E.A. Hanks Knew Her Memoir Would Have to Go There With Her Family

In March of 2019, 36-year-old Vanity Fair and New York Times contributor E.A. Hanks set off from her hometown of Los Angeles in her beloved 2017 Ford Transit, nicknamed “Minnie,” to recreate a road trip she’d taken with her mother along the transcontinental Interstate 10, from California to Florida, back in 1996. What resulted over these six months make up The 10: A Memoir of Family and the Open Road, out this week from Simon & Schuster.
Traveling solo, Hanks is not exactly alone, as she’s joined by still-vivid memories of that first pilgrimage—some pleasant, many not—as well as her mother’s cryptic poetry and diary entries left behind after her death from cancer in 2002. It’s an attempt to understand a loving but complicated woman who was beset with numerous addictions and undiagnosed mental illnesses, as well as an attempt for the writer to discover where she came from and where she might be headed.
From White Sands National Park in New Mexico down to New Orleans, from the Texas-Mexico border over to the loamy Florida panhandle, Hanks, the daughter of Tom Hanks and sister to actor Colin, wends her way through a Southern landscape—both hallucinatory beautiful and, at times, mundane in its franchised similarity—finding answers to long-held questions, as well as discovering additional mysteries along the way.
Vanity Fair spoke with Hanks about her journey, as well as the blinding, oftentimes tiresome realities of being the daughter of one of the most famous actors the world has ever known, and what might be next for a woman who has aged out of her 30s—a time, she writes, when people come to “realize not everyone is going to make it.”
What was the impetus to take this road trip to follow the trip you took with your mother, back in 1996, when you were 14? Was it a specific event or memory that set it off?
When my mother died in 2002, about a year after her diagnosis, my older brother, Colin, and I were exhausted. The house went on the market and everything went into storage.

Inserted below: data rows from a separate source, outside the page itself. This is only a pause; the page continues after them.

Guazatine: biotransformation pathway (enviPath, EAWAG-SOIL)

The notifier states that guazatine will dissipate from the seed surface to soil by various physical chemical processes, e.g. desorption, solubilsation (of ions or ion pairs), in combination with capillary movement and partition processes. Biological dissipation and transport may also occur e.g. through root formation, as well as microbial transformation, degradation, some irreversible binding and eventual mineralisation to CO2. Aerobic degradation of guazatine was investigated in the laboratory (Class, T. 2004) by applying the 3 major components of guazatine, [14C]-labelled GN, GG and GGG in mixture to wheat seeds planted in soil and incubated in the dark for ca. 120 days at 10°C (1 soil) or 20°C (4 soils). The seed, core soil (soil attached to roots) and bulk soil (remaining soil) were extracted and analysed at about 8 intervals. The majority of applied radioactivity was detected either as the starting material, GN, GG and GGG or mineralised to 14CO2. Recovery was generally acceptable (86-116% AR) with 2 exceptions (74-76% AR) attributed to loss as CO2. GG was the dominant component, with (based on changes in radioactive ratios of the 3 components taken from chromatograms) GGG appearing to adhere the seed and show slower migration to soil than GG or GN. GN appeared to dissipate faster from the seed to soil than GG or GGG. Other metabolites characterised were only present at very low levels e.g. U2m, GNG and GGn were <1% AR at any sampling inerval. Metabolites U9m and U10m were up to <3 and <5% AR, respectively, but were subsequently separated into several smaller peaks). Unassigned radioactivity was <6% AR at any sampling interval. After ca. 120 days incubation, mineralisation to 14CO2 ranged from 44 to 65% AR at both 20°C and 10°C and unextracted residues were 5-9% AR and 3% AR at 20°C and 10°C, respectively. The following metabolic pathway is that proposed by the notifier for guazatine in soil: It is claimed that under aerobic conditions, guazatine is metabolised by deguanidation of the -C(NH2)=NH moieties, so that GG is converted to NN via GN. Deguanidation of GGG is also presumed to result in formation of intermediates and possibly NNN. The intermediate products formed by deguanidation, also present in the parent polyoligomeric mixture, change in relative ratio during “degradation”, so that the guanidated components decrase while the deguanidated components increase. Further minor metabolites may also result from enzymatic oxidation, hydroxylation, and deamination at the primary (in GN) or secondary (in GN, GG and GGG) amino moieties or at the corresponding [14C]-radio-labelled alpha C-atoms. It is proposed that further oxidation and C-C bond cleavage at these sites gives rise to 14CO2. GN was the component most readily mineralised to CO2, with slightly less CO2 formed from GG and much less mineralisation from GGG. Minor metabolites were tentatively assigned in radiochromatograms based on retention times relative to test items.
Pathway figure: Intricate signaling pathways involved in the smooth muscle cells in CTEPH
Paper: The Role of the Pulmonary Vascular Microenvironment in Chronic Thromboembolic Pulmonary Hypertension. Lu Sun, et al. Pulm Circ. 2025 Jul;15(3). PMC12314654, F4
Possible Homo sapiens genes, matched automatically to the figure's text: WNT5B, GAS5, MTOR, ATG7

Caption: Intricate signaling pathways involved in the smooth muscle cells in CTEPH. WNT5B influences mitochondrial dynamics, thereby affecting SMC phenotypic transformation. Rapamycin and PDGF act through mTOR to regulate proliferation, while also influencing autophagy via the GAS5 and miR‐382‐3p pathways. These interactions collectively contribute to the pathophysiology of CTEPH by affecting cell proliferation, migration, and phenotype
Text mining of the figure suggests these Homo sapiens genes: CDKN2A, MDM2, EPAS1, XRCC1, VHL, TP53

Caption: Figure 1. Model for interactions between progerin and p53 pathway. This diagram, reproduced and enhanced from Jung et al., demonstrates the proposed interactions between progerin and p53 in different settings. In normal cells (left), low progerin activity permits a normal p53 response pathway. In HGPS cells (middle), high progerin expression leads to reduced p53 levels, although evidence exists that p53 can still be active in the presence of progerin in this context. Aging may also lead to enhanced progerin levels or activity, with similar consequences for p53. The fates of VHL and HIF-2a require further exploration. In renal cell carcinomas (right), loss of VHL leads to enhanced progerin and HIF-2a levels, both of which inhibit p53 through apparently independent pathways.
Paper: A new connection between VHL and cancer threads through progerin. Brian K Kennedy. Cell Cycle. 2013 Sep 1;12(17):2721-2722. PMC3899184, F1
Pathway figure: A new connection between VHL and cancer threads through progerin
2,3-dihydroxy-3-isovalerate (cpd16120) in ModelSEED biochemistry

Formed in:
- NADPH + ALCTT <=> NADP + 2,3-dihydroxy-3-isovalerate (rxn11031)
Consumed in:
- 2,3-dihydroxy-3-isovalerate <=> H2O + 3-Methyl-2-oxobutanoate (rxn11027)
MUC15 (Homo sapiens): relations recorded in Comparative Toxicogenomics Database
Pathway Commons computed the links between genes from records about chemicals. Many just mean that two genes share a chemical or a treatment in the cited papers.

MUC15 has its expression controlled by NOG [PMID 27188386]; TGFB1 [PMID 30165855].
MUC15 is affected by 17beta-estradiol [PMID 30165855]; Arsenic [PMID 32525701]; CGP 52608 [PMID 28238834]; arsenite(3-) [PMID 23974009]; avobenzone [PMID 31016361]; belinostat [PMID 26272509, 27188386]; benzo[a]pyrene [PMID 20106945, 21632981, 27901495, 32234424]; bis(2-ethylhexyl) phthalate [PMID 31163220]; bisphenol A [PMID 33391824]; copper(II) sulfate [PMID 19549813]; cyclosporin A [PMID 20106945, 25562108]; dorsomorphin [PMID 27188386]; mercury dibromide [PMID 26272509, 27188386]; nickel atom [PMID 24768652]; p-chloromercuribenzoic acid [PMID 26272509, 27188386]; panobinostat [PMID 26272509, 27188386]; phenylmercury acetate [PMID 26272509, 27188386]; quercetin [PMID 21632981]; sodium dodecyl sulfate [PMID 31734321]; trichostatin A [PMID 24935251, 26272509, 27188386]; valproic acid [PMID 23179753, 24383497, 24935251, 26272509, 27188386, 28001369]; vorinostat [PMID 26272509, 27188386].
MUC15 is in a complex with RORA.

I grabbed two huge plastic bins of papers, thinking maybe there would be something interesting in there, but they went straight from a storage unit to collecting dust in my own garage.
Years later, around 2017, I had my fill of writing recaps for the web and movie scripts that were never going to be made, so I was hungry. For years, I was pitching this story about the 10 as a series of political landscapes: the Land of Immigration, the Land of Rising Water. The idea was that the landscapes covered by the 10 (the Southwest, Texas, and the Deep South) are where all these cataclysmic issues are coming to a head. That’s true, but it wasn’t enough to sell the story. You’ll be shocked to hear no one took the bait. It just so happened that in the midst of all this, I was moving again and decided to go through those two plastic bins. That’s when I found a journal of my mother’s in which she describes witnessing her father—whom she never, ever spoke about—commit a horrible crime. The moment I read it, I knew I had stumbled onto what was missing from my pitch, and the thing I had learned from writing all those scripts: You have to have skin in the game. You need personal stakes. Once I had that missing puzzle piece, I was on my way. Literally.
Let’s talk about that specific accusation that your mother made against her father, who, by then, was long dead. I mean, it’s just beyond horrific. She wrote that her father, your grandfather, had butchered, tortured, murdered, raped, and dismembered a six-year-old girl named “Natalie.” Was there ever a feeling that, my god, she could be telling the truth?
Yes. And no. There was usually a nugget of truth in what my mother said, but you had to sift through a lot to find it. After years of telling me that whole swathes of our family was wiped out in the Highland Clearances of mid-18th century Scotland, suddenly it became that we were Jewish and our family came to America after the wreckage of World War II. In reality, we had some family from Scotland, but her father’s mother was Jewish and lived in Pittsburgh. So, when I read that journal entry, I knew that something had happened, but it was my goal to untangle it all.